Eight months after praising Speaker of the House Newt Gingrich (R-Ga.) for firing House historian Christina Jeffrey for her controversial review of a Holocaust education program, the Anti-Defamation League now says she was “stigmatized unfairly” and mislabeled anti-Semitic.
Jeffrey, who as a consultant for the Education Department in 1986 criticized a junior high school holocaust course for not presenting “the Nazi point of view,” was hired by Gingrich as historian of the House of Representatives in January.
But within days, when her views about the Holocaust curriculum were made public, she was dismissed.
In Jeffrey’s 1986 evaluation of the Holocaust course, she wrote, “The program gives no evidence of balance of objectivity. The Nazi point of view, however unpopular, is still a point of view and is not presented, nor is that of the Ku Klux Klan.”
An associate professor at Kennesaw State College in Marietta, Ga., Jeffrey has been trying to clear her name since the flap occurred. As part of that effort, she met last month with Abraham Foxman, ADL national director, who suggested an exchange of letters.
In her Aug. 8 letter to Foxman, Jeffrey wrote, “These remarks have given rise to great misunderstanding, and I deeply regret this.
“I would not for the world add to the pain of those who have suffered so much at the hands of 20th century butchers and bigots,” she wrote.
“Furthermore, I have given my life to a vocation which has as its aim education for freedom. Nothing in my personal or professional life has ever grieved me so much as the false characterization of me as racist and anti-Semitic,” Jeffrey wrote.
In response, Foxman wrote to Jeffrey: “I understand and appreciate your explanation – and remorse – for what we both agree were ill-considered, poorly chosen remarks.”
“I want to assure you that, after examining the facts and circumstances of the controversy involving the `Facing History and Ourselves’ Holocaust curriculum, ADL is satisfied that any characterization of you as anti-Semitic or sympathetic to Nazism is entirely unfounded and unfair,” he wrote in his Aug. 22 letter.

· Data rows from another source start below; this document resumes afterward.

Pathway: Dioxin degradation - Kluyvera sp. CRP
KEGG pathway klu00621
Organism: Kluyvera sp. CRP (Prokaryotes > Bacteria > Enterobacteria > Kluyvera)
Class: Metabolism > Xenobiotics biodegradation and metabolism

Dioxins and dioxin-like compounds, including PCDDs, PCDFs and PCBs, are persistent organic pollutants (POPs) that are resistant to environmental degradation. However, POPs can be degraded by certain microorganisms with acquisition of a novel set of enzymes, such as biphenyl degradation by Paraburkholderia xenovorans LB400 involving four novel enzymes encoded in operon-like structures. DDT, another POP, and carbazol are also known to be degraded in similar pathways.

Reactions
* 2-Hydroxy-2,4-pentadienoate => 4-Hydroxy-2-oxopentanoate. 2-Hydroxy-2,4-pentadienoate + H2O <=> 4-Hydroxy-2-oxopentanoate (R02601, EC 4.2.1.80). Catalysed by 2-keto-4-pentenoate hydratase: mhpD (K7B04_18210).
* 4-Hydroxy-2-oxopentanoate => Pyruvate + Acetaldehyde. Acetaldehyde + Pyruvate <=> 4-Hydroxy-2-oxopentanoate (R00750, EC 4.1.3.39). Catalysed by 4-hydroxy 2-oxovalerate aldolase: dmpG (K7B04_18200).
* Acetaldehyde => Acetyl-CoA. Acetaldehyde + CoA + NAD+ <=> Acetyl-CoA + NADH + H+ (R00228, EC 1.2.1.10). Catalysed by acetaldehyde dehydrogenase: K7B04_18205.
* 2-Hydroxymuconate <=> gamma-Oxalocrotonate (R03966, EC 5.3.2.6). Catalysed by 4-oxalocrotonate tautomerase: pptA (K7B04_17230).
Pyrimidine metabolism in unclassified Lachnospiraceae (metagenomic species pangenome msp_1118)
Subsystem of Gut microbiome atlas model msp_1118, a genome-scale metabolic model of unclassified Lachnospiraceae (metagenomic species pangenome msp_1118). It holds 21 reactions.
The model file names no subsystems; reactions are grouped by the subsystem or pathway that their identifiers have in BiGG, VMH, KEGG or MetaCyc.

- H2O + CMP -> Phosphate + H+ + Cytidine in the cytosol. Cytidine-5'-monophosphate phosphohydrolase (EC 3.1.3.5, 3.1.3.5), no gene assigned.
- ATP + CMP <-> ADP + CDP in the cytosol. ATP:CMP phosphotransferase (EC 2.7.4.14), no gene assigned.
- ATP + NH3 + UTP <-> ADP + Phosphate + CTP + 2 H+ in the cytosol. UTP:ammonia ligase(ADP-forming) (EC 6.3.4.2), no gene assigned.
- H2O + ATP + L-Glutamine + UTP -> ADP + Phosphate + L-Glutamate + CTP + 2 H+ in the cytosol. UTP:ammonia ligase(ADP-forming) (EC 6.3.4.2), no gene assigned.
- H2O + 2 ATP + L-Glutamine + H2CO3 -> 2 ADP + Phosphate + L-Glutamate + H+ + Carbamoylphosphate in the cytosol. Carbon-dioxide:L-glutamine amido-ligase (ADP-forming, (EC 6.3.5.5), no gene assigned.
- H2O + 2 H+ + 3-Ureidopropanoate -> CO2 + NH3 + beta-Alanine in the cytosol. N-Carbamoyl-beta-alanine amidohydrolase (EC 3.5.1.6), no gene assigned.
- NADH + H+ + Orotate -> NAD + S-Dihydroorotate in the cytosol. (S)-Dihydroorotate:(acceptor) oxidoreductase (EC 1.3.1.14, 1.3.99.11, 1.3.3.2), no gene assigned.
- H2O + S-Dihydroorotate <-> H+ + N-Carbamoyl-L-aspartate in the cytosol. (S)-Dihydroorotate amidohydrolase (EC 3.5.2.3), no gene assigned.
- PRPP + Orotate -> PPi + Orotidylic acid in the cytosol. Orotidine-5'-phosphate:pyrophosphate phosphoribosyltransferase (EC 2.4.2.10), no gene assigned.
- H+ + Orotidylic acid <-> CO2 + UMP in the cytosol. Orotidine-5'-phosphate carboxy-lyase (EC 4.1.1.23), no gene assigned.
- ATP + UMP <-> ADP + UDP in the cytosol. ATP:nucleoside-phosphate phosphotransferase (EC 2.7.4.4, 2.7.4.14, 2.7.4.22, 2.7.4.-), no gene assigned.
- H2O + UMP -> Phosphate + H+ + Uridine in the cytosol. Uridine 5'-monophosphate phosphohydrolase (EC 3.1.3.5, 3.1.3.5), no gene assigned.
- ATP + Uridine -> ADP + UMP in the cytosol. ATP:uridine 5'-phosphotransferase (EC 2.7.1.48), no gene assigned.
- ATP + dTMP <-> ADP + dTDP in the cytosol. ATP:dTMP phosphotransferase (EC 2.7.4.12, 2.7.4.9), no gene assigned.
- H2O + 2 H+ + 3-Ureidoisobutyrate -> CO2 + NH3 + 3-Aminoisobutanoate in the cytosol. 3-Ureidoisobutyrate amidohydrolase (EC 3.5.1.6), no gene assigned.
- UTP + trdrd -> H2O + dUTP + trdox in the cytosol. Ribonucleotide reductase: UTP (EC 1.17.4.2), no gene assigned.
- H2O + dUTP -> PPi + dUMP in the cytosol. dUTP nucleotidohydrolase (EC 3.6.1.19, 3.6.1.23), no gene assigned.
- H2O + dUMP -> Phosphate + H+ + Deoxyuridine in the cytosol. 5'-nucleotidase (dUMP) (EC 3.1.3.5, 3.1.3.5), no gene assigned.
- ATP + Deoxyuridine -> ADP + dUMP in the cytosol. ATP:deoxyuridine 5'-phosphotransferase (EC 2.7.1.21), no gene assigned.
- Phosphate + H+ + Deoxyuridine <-> Uracil + deoxyribose-1-phosphate in the cytosol. deoxyuridine:orthophosphate 2-deoxy-D-ribosyltransferase (EC 2.4.2.1, 2.4.2.4, 2.4.2.23, 2.4.2.2), no gene assigned.
- NADP + trdrd -> NADPH + H+ + trdox in the cytosol. TRDR (EC 1.6.4.5, 1.8.1.9), no gene assigned.
Organism: Entomomonas asaccharolytica F2A, genome GCF_016653615.1 (Gammaproteobacteria); 9 of 9 orthologous groups of one pathway present.

- LpxA, Acyl-[acyl carrier protein]--UDP-N-acetylglucosamine O-acyltransferase (COG1043; EC 2.3.1.129): JHT90_RS14690 (WP_201092382.1, 258 aa)
- LpxC, UDP-3-O-acyl-N-acetylglucosamine deacetylase (COG0774; EC 3.5.1.108): JHT90_RS11270 (WP_201090995.1, 303 aa)
- LpxD, UDP-3-O-[3-hydroxymyristoyl] glucosamine N-acyltransferase (COG1044; EC 2.3.1.191): JHT90_RS14700 (WP_201092383.1, 348 aa)
- LpxB, Lipid A disaccharide synthetase (COG0763; EC 2.4.1.182): JHT90_RS14685 (WP_236253982.1, 390 aa)
- LpxK, Tetraacyldisaccharide-1-P 4'-kinase (Lipid A 4'-kinase) (COG1663; EC 2.7.1.130): JHT90_RS12175 (WP_201091364.1, 331 aa)
- KdsA, 3-deoxy-D-manno-octulosonic acid (KDO) 8-phosphate synthase (COG2877; EC 2.5.1.55): JHT90_RS14530 (WP_201092338.1, 281 aa)
- KdsB, CMP-2-keto-3-deoxyoctulosonic acid synthetase (COG1212; EC 2.7.7.38): JHT90_RS12165 (WP_201091360.1, 255 aa)
- KdtA, 3-deoxy-D-manno-octulosonic-acid transferase (COG1519; EC 2.4.99.12;EC 2.4.99.13): JHT90_RS13265 (WP_201091819.1, 422 aa)
- LpxP, Palmitoleoyl-ACP: Kdo2-lipid-IV acyltransferase (COG1560; EC 2.3.1.242): JHT90_RS00040 (WP_201092555.1, 314 aa), JHT90_RS10995 (WP_201090912.1, 310 aa), JHT90_RS14950 (WP_201092466.1, 295 aa)

Pathway or system: Lipid A biosynthesis.
Lipid A biosynthesis in Selenobaculum gbiensis ICN-92133

Genome GCF_030273445.1 (Negativicutes); 9 of 9 orthologous groups present.

- LpxA, Acyl-[acyl carrier protein]--UDP-N-acetylglucosamine O-acyltransferase (COG1043; EC 2.3.1.129): P3F81_RS01560 (WP_147666990.1, 272 aa)
  a (3R)-hydroxyacyl-[ACP] + UDP-N-acetyl-alpha-D-glucosamine = a UDP-3-O-[(3R)-3-hydroxyacyl]-N-acetyl-alpha-D-glucosamine + holo-[ACP]
- LpxC, UDP-3-O-acyl-N-acetylglucosamine deacetylase (COG0774; EC 3.5.1.108): P3F81_RS01550 (WP_147666992.1, 274 aa)
  a UDP-3-O-[(3R)-3-hydroxyacyl]-N-acetyl-alpha-D-glucosamine + H2O = a UDP-3-O-[(3R)-3-hydroxyacyl]-alpha-D-glucosamine + acetate
- LpxD, UDP-3-O-[3-hydroxymyristoyl] glucosamine N-acyltransferase (COG1044; EC 2.3.1.191): P3F81_RS01530 (WP_147666998.1, 340 aa)
  a UDP-3-O-[(3R)-3-hydroxyacyl]-alpha-D-glucosamine + a (3R)-hydroxyacyl-[ACP] = a UDP-2-N,3-O-bis[(3R)-3-hydroxyacyl]-alpha-D-glucosamine + holo-[ACP] + H(+)
- LpxB, Lipid A disaccharide synthetase (COG0763; EC 2.4.1.182): P3F81_RS01570 (WP_147666986.1, 378 aa)
  a lipid X + a UDP-2-N,3-O-bis[(3R)-3-hydroxyacyl]-alpha-D-glucosamine = a lipid A disaccharide + UDP + H(+)
- LpxK, Tetraacyldisaccharide-1-P 4'-kinase (Lipid A 4'-kinase) (COG1663; EC 2.7.1.130): P3F81_RS01580 (WP_147666982.1, 826 aa)
  a lipid A disaccharide + ATP = a lipid IVA + ADP + H(+)
- KdsA, 3-deoxy-D-manno-octulosonic acid (KDO) 8-phosphate synthase (COG2877; EC 2.5.1.55): P3F81_RS01590 (WP_147666978.1, 274 aa)
  D-arabinose 5-phosphate + phosphoenolpyruvate + H2O = 3-deoxy-alpha-D-manno-2-octulosonate-8-phosphate + phosphate
- KdsB, CMP-2-keto-3-deoxyoctulosonic acid synthetase (COG1212; EC 2.7.7.38): P3F81_RS01585 (WP_147666980.1, 246 aa)
  3-deoxy-alpha-D-manno-oct-2-ulosonate + CTP = CMP-3-deoxy-beta-D-manno-octulosonate + diphosphate
- KdtA, 3-deoxy-D-manno-octulosonic-acid transferase (COG1519; EC 2.4.99.12;EC 2.4.99.13): P3F81_RS01580 (WP_147666982.1, 826 aa)
  a lipid IVA + CMP-3-deoxy-beta-D-manno-octulosonate = an alpha-Kdo-(2->6)-lipid IVA + CMP + H(+); an alpha-Kdo-(2->6)-lipid IVA + CMP-3-deoxy-beta-D-manno-octulosonate = an alpha-Kdo-(2->4)-alpha-Kdo-(2->6)-lipid IVA + CMP + H(+)
- LpxP, Palmitoleoyl-ACP: Kdo2-lipid-IV acyltransferase (COG1560; EC 2.3.1.242): P3F81_RS01535 (WP_309320562.1, 293 aa), P3F81_RS01605 (WP_147666971.1, 305 aa)
  (9Z)-hexadecenoyl-[ACP] + alpha-Kdo-(2->4)-alpha-Kdo-(2->6)-lipid IVA (E. coli) = (9Z)-hexadecenoyl-(Kdo)2-lipid IVA (E. coli) + holo-[ACP]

Although the ADL was among the first of many Jewish groups to praise Gingrich for “swift and decisive action” in firing Jeffrey, Foxman said in an interview this week that his support for Jeffrey does not constitute a reversal of ADL’s initial stance.
“We never called her an anti-Semite, we never called her a neo-Nazi, we never called her a Holocaust revisionist and we never asked for her removal,” Foxman said, adding that only when Gingrich did fire her, “we praised him for acting.”

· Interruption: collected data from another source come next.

Lipid A biosynthesis in Sellimonas intestinalis VE303-03

Genome GCF_023008365.1 (Clostridia); 2 of 9 orthologous groups present.

- LpxA, Acyl-[acyl carrier protein]--UDP-N-acetylglucosamine O-acyltransferase (COG1043; EC 2.3.1.129): K5I26_RS06360 (WP_024733450.1, 217 aa)
- LpxD, UDP-3-O-[3-hydroxymyristoyl] glucosamine N-acyltransferase (COG1044; EC 2.3.1.191): K5I26_RS06385 (WP_024733447.1, 539 aa)
Not found in this genome: LpxC (COG0774), LpxB (COG0763), LpxK (COG1663), KdsA (COG2877), KdsB (COG1212), KdtA (COG1519), LpxP (COG1560)
# Pyruvate metabolism - Escherichia coli BL21(DE3)
KEGG pathway ebl00620
Organism: Escherichia coli BL21(DE3) (Prokaryotes > Bacteria > Enterobacteria > Escherichia)
Class: Metabolism > Carbohydrate metabolism

[Pyruvate oxidation, pyruvate => acetyl-CoA (module M00307, complete in this genome)]
(1) Pyruvate + Thiamin diphosphate => 2-(alpha-Hydroxyethyl)thiamine diphosphate. Pyruvate + Thiamin diphosphate <=> 2-(alpha-Hydroxyethyl)thiamine diphosphate + CO2 (R00014, EC 1.2.4.1). Catalysed by pyruvate dehydrogenase E1 component: aceE (ECD_00113).
(2) 2-(alpha-Hydroxyethyl)thiamine diphosphate + Enzyme N6-(lipoyl)lysine <=> [Dihydrolipoyllysine-residue acetyltransferase] S-acetyldihydrolipoyllysine + Thiamin diphosphate (R03270, EC 1.2.4.1). Catalysed by pyruvate dehydrogenase E1 component: aceE.
(3) [Dihydrolipoyllysine-residue acetyltransferase] S-acetyldihydrolipoyllysine <=> Acetyl-CoA + Enzyme N6-(dihydrolipoyl)lysine. Acetyl-CoA + Enzyme N6-(dihydrolipoyl)lysine <=> CoA + [Dihydrolipoyllysine-residue acetyltransferase] S-acetyldihydrolipoyllysine (R02569, EC 2.3.1.12). Catalysed by pyruvate dehydrogenase E2 component (dihydrolipoyllysine-residue acetyltransferase): aceF (ECD_00114).
* Alternative to steps 1-3: Pyruvate => Acetyl-CoA. Pyruvate + CoA + NAD+ <=> Acetyl-CoA + CO2 + NADH + H+ (R00209, EC 1.2.1.104). Catalysed by pyruvate dehydrogenase E1 component: aceE; dihydrolipoyl dehydrogenase: lpd (ECD_00115); pyruvate dehydrogenase E2 component (dihydrolipoyllysine-residue acetyltransferase): aceF. Alternatively: 2 Reduced ferredoxin + Acetyl-CoA + CO2 + 2 H+ <=> 2 Oxidized ferredoxin + Pyruvate + CoA (R01196, EC 1.2.7.1). Catalysed by pyruvate-ferredoxin/flavodoxin oxidoreductase: pfo (ECD_01349). Alternatively: Pyruvate + CoA + Oxidized flavodoxin <=> Acetyl-CoA + CO2 + Reduced flavodoxin (R10866, EC 1.2.8.1). Catalysed by pyruvate-ferredoxin/flavodoxin oxidoreductase: pfo.
(4) Enzyme N6-(dihydrolipoyl)lysine <=> Enzyme N6-(lipoyl)lysine. Enzyme N6-(dihydrolipoyl)lysine + NAD+ <=> Enzyme N6-(lipoyl)lysine + NADH + H+ (R07618, EC 1.8.1.4). Catalysed by dihydrolipoyl dehydrogenase: lpd.

[Phosphate acetyltransferase-acetate kinase pathway, acetyl-CoA => acetate (module M00579, complete in this genome)]
(1) Acetyl-CoA <=> Acetyl phosphate. Acetyl-CoA + Orthophosphate <=> CoA + Acetyl phosphate (R00230, EC 2.3.1.8). Catalysed by phosphotransacetylase: eutD (ECD_02349); phosphate acetyltransferase: pta (ECD_02222).
(2) Acetyl phosphate <=> Acetate. ATP + Acetate <=> ADP + Acetyl phosphate (R00315, EC 2.7.2.1). Catalysed by acetate kinase: ackA (ECD_02221).

[CAM (Crassulacean acid metabolism), dark (module M00168, complete in this genome)]
(1) Phosphoenolpyruvate + CO2 => Oxaloacetate. Orthophosphate + Oxaloacetate <=> H2O + Phosphoenolpyruvate + CO2 (R00345, EC 4.1.1.31). Catalysed by phosphoenolpyruvate carboxylase: ppc (ECD_03841).
(2) Oxaloacetate <=> (S)-Malate. (S)-Malate + NAD+ <=> Oxaloacetate + NADH + H+ (R00342, EC 1.1.1.37). Catalysed by malate dehydrogenase: mdh (ECD_03096).

[Further reactions]
* (S)-Malate <=> Pyruvate + CO2. (S)-Malate + NADP+ <=> Pyruvate + CO2 + NADPH + H+ (R00216, EC 1.1.1.40). Catalysed by malate dehydrogenase (oxaloacetate-decarboxylating)(NADP+): maeB (ECD_02354).
* Pyruvate <=> Phosphoenolpyruvate. ATP + Pyruvate + H2O <=> AMP + Phosphoenolpyruvate + Orthophosphate (R00199, EC 2.7.9.2). Catalysed by pyruvate, water dikinase: ppsA (ECD_01671).
* Phosphoenolpyruvate => Pyruvate. ATP + Pyruvate <=> ADP + Phosphoenolpyruvate (R00200, EC 2.7.1.40). Catalysed by pyruvate kinase: pykA (ECD_01825), pykF (ECD_01645).
* Acetyl phosphate => Acetate. Acetyl phosphate + H2O <=> Acetate + Orthophosphate (R00317, EC 3.6.1.7). Catalysed by acylphosphatase: yccX (ECD_00972).
* Acetyl-CoA + Formate <=> Pyruvate. Acetyl-CoA + Formate <=> CoA + Pyruvate (R00212, EC 2.3.1.54). Catalysed by formate C-acetyltransferase: pflB (ECD_00907), tdcE (ECD_02981).
* Acetate <=> Acetyl adenylate. ATP + Acetate <=> Diphosphate + Acetyl adenylate (R00316, EC 6.2.1.1). Catalysed by acetyl-CoA synthetase: acs (ECD_03941).
* Acetyl adenylate <=> Acetyl-CoA. Acetyl adenylate + CoA <=> AMP + Acetyl-CoA (R00236, EC 6.2.1.1). Catalysed by acetyl-CoA synthetase: acs.
* Acetyl-CoA => Acetoacetyl-CoA. 2 Acetyl-CoA <=> CoA + Acetoacetyl-CoA (R00238, EC 2.3.1.9). Catalysed by acetyl-CoA C-acetyltransferase: atoB (ECD_02151), yqeF (ECD_02692).
* Acetyl-CoA => (S)-Malate. (S)-Malate + CoA <=> Acetyl-CoA + H2O + Glyoxylate (R00472, EC 2.3.3.9). Catalysed by malate synthase: glcB (ECD_02844), aceB (ECD_03886).
* (S)-Malate <=> Pyruvate. (S)-Malate + NAD+ <=> Pyruvate + CO2 + NADH + H+ (R00214, EC 1.1.1.38). Catalysed by malate dehydrogenase (oxaloacetate-decarboxylating): maeA (ECD_01437).
* Pyruvate => Acetate. Pyruvate + Ubiquinone + H2O <=> Acetate + Ubiquinol + CO2 (R03145, EC 1.2.5.1). Catalysed by pyruvate dehydrogenase (quinone): poxB (ECD_00876).
* Acetyl-CoA => Malonyl-CoA. ATP + Acetyl-CoA + HCO3- <=> ADP + Orthophosphate + Malonyl-CoA (R00742, EC 6.4.1.2). Catalysed by acetyl-CoA carboxylase, biotin carboxylase subunit: accC (ECD_03114); acetyl-CoA carboxylase carboxyl transferase subunit alpha: accA (ECD_00183); acetyl-CoA carboxylase carboxyl transferase subunit beta: accD (ECD_02241); acetyl-CoA carboxylase biotin carboxyl carrier protein: accB (ECD_03113).
* Acetyl-CoA <=> Acetate. Acetyl-CoA + Propanoate <=> Acetate + Propanoyl-CoA (R00928, EC 2.8.3.1). Catalysed by propionate CoA-transferase: ECD_04073.
* Acetyl-CoA => alpha-Isopropylmalate. alpha-Isopropylmalate + CoA <=> Acetyl-CoA + 3-Methyl-2-oxobutanoic acid + H2O (R01213, EC 2.3.3.13). Catalysed by 2-isopropylmalate synthase: leuA (ECD_00076).
* Pyruvate <=> (R)-Lactate. (R)-Lactate + Quinone <=> Pyruvate + Hydroquinone (R11591, EC 1.1.5.12). Catalysed by D-lactate dehydrogenase (quinone): dld (ECD_02063).
* (R)-Lactate <=> Pyruvate. (R)-Lactate + NAD+ <=> Pyruvate + NADH + H+ (R00704, EC 1.1.1.28). Catalysed by D-lactate dehydrogenase (quinone): dld; D-lactate dehydrogenase: ldhA (ECD_01352).
* Oxaloacetate <=> Phosphoenolpyruvate. ATP + Oxaloacetate <=> ADP + Phosphoenolpyruvate + CO2 (R00341, EC 4.1.1.49). Catalysed by phosphoenolpyruvate carboxykinase (ATP): pck (ECD_03255).
* Phosphoenolpyruvate => Pyruvate. Nucleoside triphosphate + Pyruvate <=> NDP + Phosphoenolpyruvate (R02320, EC 2.7.1.40). Catalysed by pyruvate kinase: pykA, pykF.
* (S)-Malate <=> Fumarate. (S)-Malate <=> Fumarate + H2O (R01082, EC 4.2.1.2). Catalysed by fumarate hydratase D: ydhZ (ECD_01644); fumarate hydratase, class I: fumA (ECD_01581), fumB (ECD_03993); fumarate hydratase, class II: fumC (ECD_01580); fumarate hydratase E: yggD (ECD_02760).
* Fumarate => Succinate. Quinone + Succinate <=> Hydroquinone + Fumarate (R02164, EC 1.3.5.1). Catalysed by succinate dehydrogenase flavoprotein subunit: frdA (ECD_04026); succinate dehydrogenase iron-sulfur subunit: frdB (ECD_04025); succinate dehydrogenase subunit C: frdC (ECD_04024); succinate dehydrogenase subunit D: frdD (ECD_04023).
* (S)-Malate <=> Oxaloacetate. (S)-Malate + FAD <=> Oxaloacetate + FADH2 (R01257, EC 1.1.5.4). Catalysed by malate dehydrogenase (quinone): mqo (ECD_02137).
* (S)-Lactate => Pyruvate. (S)-Lactate + 2 Ferricytochrome c <=> Pyruvate + 2 Ferrocytochrome c + 2 H+ (R00196, EC 1.1.2.3). Catalysed by L-lactate dehydrogenase (cytochrome): lldD (ECD_03463).
* Ethanol <=> Acetaldehyde. Ethanol + NADP+ <=> Acetaldehyde + NADPH + H+ (R00746, EC 1.1.1.2). Catalysed by alcohol/geraniol dehydrogenase (NADP+): ahr (ECD_04135); alcohol dehydrogenase (NADP+): yahK (ECD_00280).
* Acetaldehyde <=> Acetyl-CoA. Acetaldehyde + CoA + NAD+ <=> Acetyl-CoA + NADH + H+ (R00228, EC 1.2.1.10). Catalysed by aldehyde dehydrogenase: eutE (ECD_02346); acetaldehyde dehydrogenase / alcohol dehydrogenase: adhE (ECD_01215); acetaldehyde dehydrogenase: mhpF (ECD_00305).
* Acetaldehyde <=> Acetate. Acetaldehyde + NADP+ + H2O <=> Acetate + NADPH + H+ (R00711, EC 1.2.1.-). Catalysed by aldehyde dehydrogenase: aldB (ECD_03443).
* Ethanol <=> Acetaldehyde. Ethanol + NAD+ <=> Acetaldehyde + NADH + H+ (R00754, EC 1.1.1.1). Catalysed by S-(hydroxymethyl)glutathione dehydrogenase / alcohol dehydrogenase: frmA (ECD_00310); alcohol dehydrogenase: eutG (ECD_02344); acetaldehyde dehydrogenase / alcohol dehydrogenase: adhE; alcohol dehydrogenase, propanol-preferring: adhP (ECD_01436); alcohol dehydrogenase: yiaY (ECD_03444).
* (R)-S-Lactoylglutathione => (R)-Lactate. (R)-S-Lactoylglutathione + H2O <=> Glutathione + (R)-Lactate (R01736, EC 3.1.2.6). Catalysed by hydroxyacylglutathione hydrolase: gloB (ECD_00205), ycbL (ECD_00931).
* (R)-Lactaldehyde <=> Methylglyoxal. (R)-Lactaldehyde + NAD+ <=> Methylglyoxal + NADH + H+ (R02527, EC 1.1.1.79). Catalysed by glyoxylate/hydroxypyruvate reductase: ghrA (ECD_01030).
* Methylglyoxal => Pyruvate. Methylglyoxal + NAD+ + H2O <=> Pyruvate + NADH + H+ (R00203, EC 1.2.1.22). Catalysed by lactaldehyde dehydrogenase / glycolaldehyde dehydrogenase: aldA (ECD_01370).
* (S)-Lactaldehyde => (S)-Lactate. (S)-Lactaldehyde + NAD+ + H2O <=> (S)-Lactate + NADH + H+ (R01446, EC 1.2.1.22). Catalysed by lactaldehyde dehydrogenase / glycolaldehyde dehydrogenase: aldA.
* Methylglyoxal => (R)-Lactate. (R)-Lactate <=> Methylglyoxal + H2O (R09796, EC 4.2.1.130). Catalysed by D-lactate dehydratase / protein deglycase: hchA (ECD_01882).
* (R)-S-Lactoylglutathione <=> Methylglyoxal. (R)-S-Lactoylglutathione <=> Glutathione + Methylglyoxal (R02530, EC 4.4.1.5). Catalysed by lactoylglutathione lyase: gloA (ECD_01621).

[Other genes on the map]
* ghrB (ECD_03403): glyoxylate/hydroxypyruvate reductase B [K00090; EC 1.1.1.79, 1.1.1.81, 1.1.1.215]

[Compounds on the map]
Pyruvate; Acetyl-CoA; Acetate; Oxaloacetate; Succinate; Formate; Thiamin diphosphate; Phosphoenolpyruvate; Malonyl-CoA; Acetaldehyde; Fumarate; (S)-Malate; (S)-Lactate; Acetyl phosphate; (R)-Lactate; Acetoacetyl-CoA; (S)-Lactaldehyde; Ethanol; Methylglyoxal; (R)-Lactaldehyde; (R)-2-Hydroxybutane-1,2,4-tricarboxylate; (R)-2-Ethylmalate; alpha-Isopropylmalate; Acetylenedicarboxylate; (R)-S-Lactoylglutathione; 2-Hydroxyethylenedicarboxylate; 2-(alpha-Hydroxyethyl)thiamine diphosphate; Acetyl adenylate; 2-Propylmalate; Enzyme N6-(lipoyl)lysine; Enzyme N6-(dihydrolipoyl)lysine; [Dihydrolipoyllysine-residue acetyltransferase] S-acetyldihydrolipoyllysine

[Modules complete in this genome]
* Phosphate acetyltransferase-acetate kinase pathway, acetyl-CoA => acetate (M00579)
* CAM (Crassulacean acid metabolism), dark (M00168)
* Pyruvate oxidation, pyruvate => acetyl-CoA (M00307)

[Related pathways]
* Glycolysis / Gluconeogenesis; Citrate cycle (TCA cycle); Fatty acid biosynthesis; Alanine, aspartate and glutamate metabolism; Glycine, serine and threonine metabolism; Valine, leucine and isoleucine biosynthesis; Lysine biosynthesis; Glyoxylate and dicarboxylate metabolism; Propanoate metabolism; Butanoate metabolism; Nicotinate and nicotinamide metabolism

“I don’t think we acted unfairly based on the information that was out there,” Foxman said.
Foxman said that after he heard Jeffrey better articulate her views during their meeting last month, he “came to the conclusion that this woman made a mistake” and that she was “stigmatized unfairly.”

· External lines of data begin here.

Vesicle trafficking > endocytic trafficking > ESCRT-mediated sorting > ESCRT-II complex > component *(VPS22)
Solanum tuberosum, MapMan bin assignment (Mercator4 v7, UniTato)

Identifier: 22.3.1.2.1
Parent terms: is a Vesicle trafficking > endocytic trafficking > ESCRT-mediated sorting > ESCRT-II complex

Genes assigned to this bin (1):
- Soltu.DM.10G001450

He said his letter of support was intended to help put the issue to rest and “help her get on with her life.”
In an interview on Thursday, Jeffrey said she felt it was important to reach out to the Jewish community to show she “was never motivated by anything resembling the kind of charges that have been leveled at me.”
Foxman’s letter is “eminently fair and renews my confidence in human nature,” she said, adding, “It gives me peace of mind.”